線路際には紫陽花がたくさん植えられているため、写真のように紫陽花を暈して列車にピントをあわせると、ちょっと変わった1枚を撮ることができます。列車の横にも紫陽花が咲いていて、まさに紫陽花づくしの区間!

梅雨の時期は「箱根登山鉄道」沿線を訪問すべし!

梅雨の時期は被写体がなかなか見つからず、何を撮ったらいいか悩ましい時期ですが、「箱根登山鉄道」を訪問すれば自ずと見つかる被写体!雨だから綺麗に撮ることができるものが、「箱根登山鉄道」沿線にはあります。
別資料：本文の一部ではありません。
Fatty acid biosynthesis, elongation (module M00083, complete in this genome):
1. Acetyl-[acyl-carrier protein] + Malonyl-[acyl-carrier protein] <=> Acetoacetyl-[acp]. Acetyl-[acyl-carrier protein] + Malonyl-[acyl-carrier protein] <=> Acetoacetyl-[acp] + CO2 + Acyl-carrier protein (R04355, EC 2.3.1.179, 2.3.1.41). Catalysed by 3-oxoacyl-[acyl-carrier-protein] synthase I: fabB (FIV01_10550); 3-oxoacyl-[acyl-carrier-protein] synthase II: fabF (FIV01_09855).
2. Acetoacetyl-[acp] <=> (3R)-3-Hydroxybutanoyl-[acyl-carrier protein]. (3R)-3-Hydroxybutanoyl-[acyl-carrier protein] + NADP+ <=> Acetoacetyl-[acp] + NADPH + H+ (R04533, EC 1.1.1.100). Catalysed by 3-oxoacyl-[acyl-carrier protein] reductase: fabG1 (FIV01_09865), fabG2 (FIV01_15990).
3. (3R)-3-Hydroxybutanoyl-[acyl-carrier protein] <=> But-2-enoyl-[acyl-carrier protein]. (3R)-3-Hydroxybutanoyl-[acyl-carrier protein] <=> But-2-enoyl-[acyl-carrier protein] + H2O (R04428, EC 4.2.1.59). Catalysed by 3-hydroxyacyl-[acyl-carrier protein] dehydratase / trans-2-decenoyl-[acyl-carrier protein] isomerase: fabA (FIV01_07170); 3-hydroxyacyl-[acyl-carrier-protein] dehydratase: fabZ (FIV01_11185).
4. But-2-enoyl-[acyl-carrier protein] <=> Butyryl-[acp]. Butyryl-[acp] + NAD+ <=> But-2-enoyl-[acyl-carrier protein] + NADH + H+ (R04429, EC 1.3.1.9). Catalysed by enoyl-[acyl-carrier protein] reductase / trans-2-enoyl-CoA reductase (NAD+): FIV01_05920.
5. Butyryl-[acp] + Malonyl-[acyl-carrier protein] <=> 3-Oxohexanoyl-[acp]. Butyryl-[acp] + Malonyl-[acyl-carrier protein] <=> 3-Oxohexanoyl-[acp] + CO2 + Acyl-carrier protein (R04952, EC 2.3.1.179, 2.3.1.41). Catalysed by 3-oxoacyl-[acyl-carrier-protein] synthase I: fabB; 3-oxoacyl-[acyl-carrier-protein] synthase II: fabF.
6. 3-Oxohexanoyl-[acp] <=> (3R)-3-Hydroxyhexanoyl-[acyl-carrier protein]. (3R)-3-Hydroxyhexanoyl-[acyl-carrier protein] + NADP+ <=> 3-Oxohexanoyl-[acp] + NADPH + H+ (R04953, EC 1.1.1.100). Catalysed by 3-oxoacyl-[acyl-carrier protein] reductase: fabG1, fabG2.
7. (3R)-3-Hydroxyhexanoyl-[acyl-carrier protein] <=> trans-Hex-2-enoyl-[acp]. (3R)-3-Hydroxyhexanoyl-[acyl-carrier protein] <=> trans-Hex-2-enoyl-[acp] + H2O (R04954, EC 4.2.1.59). Catalysed by 3-hydroxyacyl-[acyl-carrier protein] dehydratase / trans-2-decenoyl-[acyl-carrier protein] isomerase: fabA; 3-hydroxyacyl-[acyl-carrier-protein] dehydratase: fabZ.
8. trans-Hex-2-enoyl-[acp] <=> Hexanoyl-[acp]. Hexanoyl-[acp] + NAD+ <=> trans-Hex-2-enoyl-[acp] + NADH + H+ (R04955, EC 1.3.1.9). Catalysed by enoyl-[acyl-carrier protein] reductase / trans-2-enoyl-CoA reductase (NAD+): FIV01_05920.
9. Hexanoyl-[acp] + Malonyl-[acyl-carrier protein] <=> 3-Oxooctanoyl-[acp]. Hexanoyl-[acp] + Malonyl-[acyl-carrier protein] <=> 3-Oxooctanoyl-[acp] + CO2 + Acyl-carrier protein (R04957, EC 2.3.1.179, 2.3.1.41). Catalysed by 3-oxoacyl-[acyl-carrier-protein] synthase I: fabB; 3-oxoacyl-[acyl-carrier-protein] synthase II: fabF.
10. 3-Oxooctanoyl-[acp] <=> (3R)-3-Hydroxyoctanoyl-[acyl-carrier protein]. (3R)-3-Hydroxyoctanoyl-[acyl-carrier protein] + NADP+ <=> 3-Oxooctanoyl-[acp] + NADPH + H+ (R04536, EC 1.1.1.100). Catalysed by 3-oxoacyl-[acyl-carrier protein] reductase: fabG1, fabG2.
11. (3R)-3-Hydroxyoctanoyl-[acyl-carrier protein] <=> trans-Oct-2-enoyl-[acp]. (3R)-3-Hydroxyoctanoyl-[acyl-carrier protein] <=> trans-Oct-2-enoyl-[acp] + H2O (R04537, EC 4.2.1.59). Catalysed by 3-hydroxyacyl-[acyl-carrier protein] dehydratase / trans-2-decenoyl-[acyl-carrier protein] isomerase: fabA; 3-hydroxyacyl-[acyl-carrier-protein] dehydratase: fabZ.
12. trans-Oct-2-enoyl-[acp] <=> Octanoyl-[acp]. Octanoyl-[acp] + NAD+ <=> trans-Oct-2-enoyl-[acp] + NADH + H+ (R04958, EC 1.3.1.9). Catalysed by enoyl-[acyl-carrier protein] reductase / trans-2-enoyl-CoA reductase (NAD+): FIV01_05920.
13. Octanoyl-[acp] + Malonyl-[acyl-carrier protein] <=> 3-Oxodecanoyl-[acp]. Octanoyl-[acp] + Malonyl-[acyl-carrier protein] <=> 3-Oxodecanoyl-[acp] + CO2 + Acyl-carrier protein (R04960, EC 2.3.1.179, 2.3.1.41). Catalysed by 3-oxoacyl-[acyl-carrier-protein] synthase I: fabB; 3-oxoacyl-[acyl-carrier-protein] synthase II: fabF.
14. 3-Oxodecanoyl-[acp] <=> (3R)-3-Hydroxydecanoyl-[acyl-carrier protein]. (3R)-3-Hydroxydecanoyl-[acyl-carrier protein] + NADP+ <=> 3-Oxodecanoyl-[acp] + NADPH (R04534, EC 1.1.1.100). Catalysed by 3-oxoacyl-[acyl-carrier protein] reductase: fabG1, fabG2.
15. (3R)-3-Hydroxydecanoyl-[acyl-carrier protein] <=> trans-Dec-2-enoyl-[acp]. (3R)-3-Hydroxydecanoyl-[acyl-carrier protein] <=> trans-Dec-2-enoyl-[acp] + H2O (R04535, EC 4.2.1.59). Catalysed by 3-hydroxyacyl-[acyl-carrier protein] dehydratase / trans-2-decenoyl-[acyl-carrier protein] isomerase: fabA; 3-hydroxyacyl-[acyl-carrier-protein] dehydratase: fabZ.
16. trans-Dec-2-enoyl-[acp] <=> Decanoyl-[acp]. Decanoyl-[acp] + NAD+ <=> trans-Dec-2-enoyl-[acp] + NADH + H+ (R04961, EC 1.3.1.9). Catalysed by enoyl-[acyl-carrier protein] reductase / trans-2-enoyl-CoA reductase (NAD+): FIV01_05920.
17. Decanoyl-[acp] + Malonyl-[acyl-carrier protein] <=> 3-Oxododecanoyl-[acp]. Decanoyl-[acp] + Malonyl-[acyl-carrier protein] <=> 3-Oxododecanoyl-[acp] + CO2 + Acyl-carrier protein (R04963, EC 2.3.1.179, 2.3.1.41). Catalysed by 3-oxoacyl-[acyl-carrier-protein] synthase I: fabB; 3-oxoacyl-[acyl-carrier-protein] synthase II: fabF.
18. 3-Oxododecanoyl-[acp] <=> (3R)-3-Hydroxydodecanoyl-[acyl-carrier protein]. (3R)-3-Hydroxydodecanoyl-[acyl-carrier protein] + NADP+ <=> 3-Oxododecanoyl-[acp] + NADPH + H+ (R04964, EC 1.1.1.100). Catalysed by 3-oxoacyl-[acyl-carrier protein] reductase: fabG1, fabG2.
19. (3R)-3-Hydroxydodecanoyl-[acyl-carrier protein] <=> trans-Dodec-2-enoyl-[acp]. (3R)-3-Hydroxydodecanoyl-[acyl-carrier protein] <=> trans-Dodec-2-enoyl-[acp] + H2O (R04965, EC 4.2.1.59). Catalysed by 3-hydroxyacyl-[acyl-carrier protein] dehydratase / trans-2-decenoyl-[acyl-carrier protein] isomerase: fabA; 3-hydroxyacyl-[acyl-carrier-protein] dehydratase: fabZ.
20. trans-Dodec-2-enoyl-[acp] <=> Dodecanoyl-[acyl-carrier protein]. Dodecanoyl-[acyl-carrier protein] + NAD+ <=> trans-Dodec-2-enoyl-[acp] + NADH + H+ (R04724, EC 1.3.1.9). Catalysed by enoyl-[acyl-carrier protein] reductase / trans-2-enoyl-CoA reductase (NAD+): FIV01_05920.
21. Dodecanoyl-[acyl-carrier protein] + Malonyl-[acyl-carrier protein] <=> 3-Oxotetradecanoyl-[acp]. Dodecanoyl-[acyl-carrier protein] + Malonyl-[acyl-carrier protein] <=> 3-Oxotetradecanoyl-[acp] + CO2 + Acyl-carrier protein (R04726, EC 2.3.1.179, 2.3.1.41). Catalysed by 3-oxoacyl-[acyl-carrier-protein] synthase I: fabB; 3-oxoacyl-[acyl-carrier-protein] synthase II: fabF.
22. 3-Oxotetradecanoyl-[acp] <=> (3R)-3-Hydroxytetradecanoyl-[acyl-carrier protein]. (3R)-3-Hydroxytetradecanoyl-[acyl-carrier protein] + NADP+ <=> 3-Oxotetradecanoyl-[acp] + NADPH + H+ (R04566, EC 1.1.1.100). Catalysed by 3-oxoacyl-[acyl-carrier protein] reductase: fabG1, fabG2.
23. (3R)-3-Hydroxytetradecanoyl-[acyl-carrier protein] <=> trans-Tetradec-2-enoyl-[acp]. (3R)-3-Hydroxytetradecanoyl-[acyl-carrier protein] <=> trans-Tetradec-2-enoyl-[acp] + H2O (R04568, EC 4.2.1.59). Catalysed by 3-hydroxyacyl-[acyl-carrier protein] dehydratase / trans-2-decenoyl-[acyl-carrier protein] isomerase: fabA; 3-hydroxyacyl-[acyl-carrier-protein] dehydratase: fabZ.
24. trans-Tetradec-2-enoyl-[acp] <=> Tetradecanoyl-[acp]. Tetradecanoyl-[acp] + NAD+ <=> trans-Tetradec-2-enoyl-[acp] + NADH + H+ (R04966, EC 1.3.1.9). Catalysed by enoyl-[acyl-carrier protein] reductase / trans-2-enoyl-CoA reductase (NAD+): FIV01_05920.
25. Tetradecanoyl-[acp] + Malonyl-[acyl-carrier protein] <=> 3-Oxohexadecanoyl-[acp]. Tetradecanoyl-[acp] + Malonyl-[acyl-carrier protein] <=> 3-Oxohexadecanoyl-[acp] + CO2 + Acyl-carrier protein (R04968, EC 2.3.1.179, 2.3.1.41). Catalysed by 3-oxoacyl-[acyl-carrier-protein] synthase I: fabB; 3-oxoacyl-[acyl-carrier-protein] synthase II: fabF.
26. 3-Oxohexadecanoyl-[acp] <=> (3R)-3-Hydroxypalmitoyl-[acyl-carrier protein]. (3R)-3-Hydroxypalmitoyl-[acyl-carrier protein] + NADP+ <=> 3-Oxohexadecanoyl-[acp] + NADPH + H+ (R04543, EC 1.1.1.100). Catalysed by 3-oxoacyl-[acyl-carrier protein] reductase: fabG1, fabG2.
27. (3R)-3-Hydroxypalmitoyl-[acyl-carrier protein] <=> trans-Hexadec-2-enoyl-[acp]. (3R)-3-Hydroxypalmitoyl-[acyl-carrier protein] <=> trans-Hexadec-2-enoyl-[acp] + H2O (R04544, EC 4.2.1.59). Catalysed by 3-hydroxyacyl-[acyl-carrier protein] dehydratase / trans-2-decenoyl-[acyl-carrier protein] isomerase: fabA; 3-hydroxyacyl-[acyl-carrier-protein] dehydratase: fabZ.
28. trans-Hexadec-2-enoyl-[acp] <=> Hexadecanoyl-[acp]. Hexadecanoyl-[acp] + NAD+ <=> trans-Hexadec-2-enoyl-[acp] + NADH + H+ (R04969, EC 1.3.1.9). Catalysed by enoyl-[acyl-carrier protein] reductase / trans-2-enoyl-CoA reductase (NAD+): FIV01_05920.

そして箱根と言えば温泉!「箱根登山鉄道」沿線にて歩き疲れた体を、温泉で癒してみてはいかがでしょうか。日帰り温泉スポットも多く、中には露天風呂を設けた施設もあります。

ちなみに雨が降りやすい梅雨の時期でなおかつ、徒歩移動が多いため、傘だけではなくカッパ持参もオススメします。なお、紫陽花の見頃は、「箱根湯本駅」と「強羅駅」を比較すると、標高差があるため一概には言えませんが、だいたい6月下旬から7月初旬まで。